Duisburg Anklage wirft Schützen (44) Mord vor

Duisburg · Mit Mietstreitigkeiten beschäftigen sich bei der Justiz üblicherweise Rechtsanwälte und Zivilgerichte. In dem Fall, mit dem sich seit gestern eine Schwurgerichtskammer des Landgerichts am König-Heinrich-Platz befassen muss, ist das anders: Die Auseinandersetzungen des 44-jährigen Mieters einer türkischen Bäckerei in Bruckhausen mit seinem Vermieter endeten am 26. Juni 2014 tödlich. Mit drei Schüssen in den Kopf soll der Angeklagte den 41-Jährigen auf der Warbruckstraße regelrecht hingerichtet haben. Die Anklage geht von Mord und versuchtem Totschlag aus.

 Mit gesenktem Kopf wartete der Angeklagte gestern im Schwurgerichtssaal auf den Prozessbeginn.

Mit gesenktem Kopf wartete der Angeklagte gestern im Schwurgerichtssaal auf den Prozessbeginn.

Foto: dpa

Aus Habgier, weil er seine Mietschulden los werden wollte, habe der Angeklagte heimtückisch durch die Seitenscheibe auf den im Auto sitzenden Vermieter geschossen, der völlig überrascht worden sei. Die Tat geschah vor den Augen der Frau und einer Tochter des Opfers, die hinten im Wagen saßen. Anschließend soll der Angeklagte auch auf den 37-jährigen Bruder des Getöteten geschossen, ihn aber verfehlt haben. Weiteres habe zuletzt eine Ladehemmung der Pistole verhindert, in der sich noch vier Schüsse befanden.

 Vor diesem Döner-Laden auf der Warbruckstraße ereignete sich die blutige Tat.

Vor diesem Döner-Laden auf der Warbruckstraße ereignete sich die blutige Tat.

Foto: Stephan Glagla

Der Angeklagte schwieg gestern zum eigentlichen Tatgeschehen. Dafür ließ er seine Verteidiger umfangreich die Vorgeschichte schildern. In einer seltsamen Mischung aus Tatsachenvortrag und Beweisankündigungen im Stile eines sonst nur aus dem amerikanischen Prozessrecht bekannten Eröffnungsplädoyers sprach die Verteidigung von einer spontanen Tat, mit der sich Depressionen und Frust des Angeklagten entladen hätten. Der hätte Anfang 2013 die Bäckerei angemietet, seiner Familie beweisen wollen, dass er ein guter Geschäftsmann sei. Doch der Laden habe sich als Bruchbude erwiesen, in der kaum etwas funktionierte. Der Angeklagte, der den einwandfreien Zustand der Backstube gutgläubig per Unterschrift quittiert hatte, habe viel Zeit und Geld in die Renovierung gesteckt, was ihn aber nicht vor seiner Meinung nach ungerechtfertigten Geldforderungen des Vermieters bewahrt habe. Als der ihm das Wasser abstellte, habe er sich in seiner Existenz bedroht gesehen. Nach der Tat war der Angeklagte in ein Taxi gestiegen und hatte sich zur Polizei fahren lassen, wo er sich stellte.

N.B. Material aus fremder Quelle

pk (ZFIN:ZDB-GENE-131004-1)
Organism: Danio rerio
Type: Gene Ontology causal activity model

Annotated activities:
- ZDB-GENE-131004-1 acts causally upstream of or within pigmentation [mutant phenotype: PMID 23639161]
- ZDB-GENE-131004-1 acts causally upstream of or within eye pigmentation [mutant phenotype: PMID 23639161]
- ZDB-GENE-131004-1 acts causally upstream of or within developmental pigmentation [mutant phenotype: PMID 23639161]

"Er hatte die Pistole noch in der Hand", so der Taxifahrer (29) im Zeugenstand. "Ich hatte das Gefühl, er wollte seine Tat irgendwie rechtefertigen." Der Fahrgast habe sich zuletzt für die Mühe entschuldigt, die er gemacht habe, und auch das Zahlen nicht vergessen. Eingeplant sind acht weitere Verhandlungstage.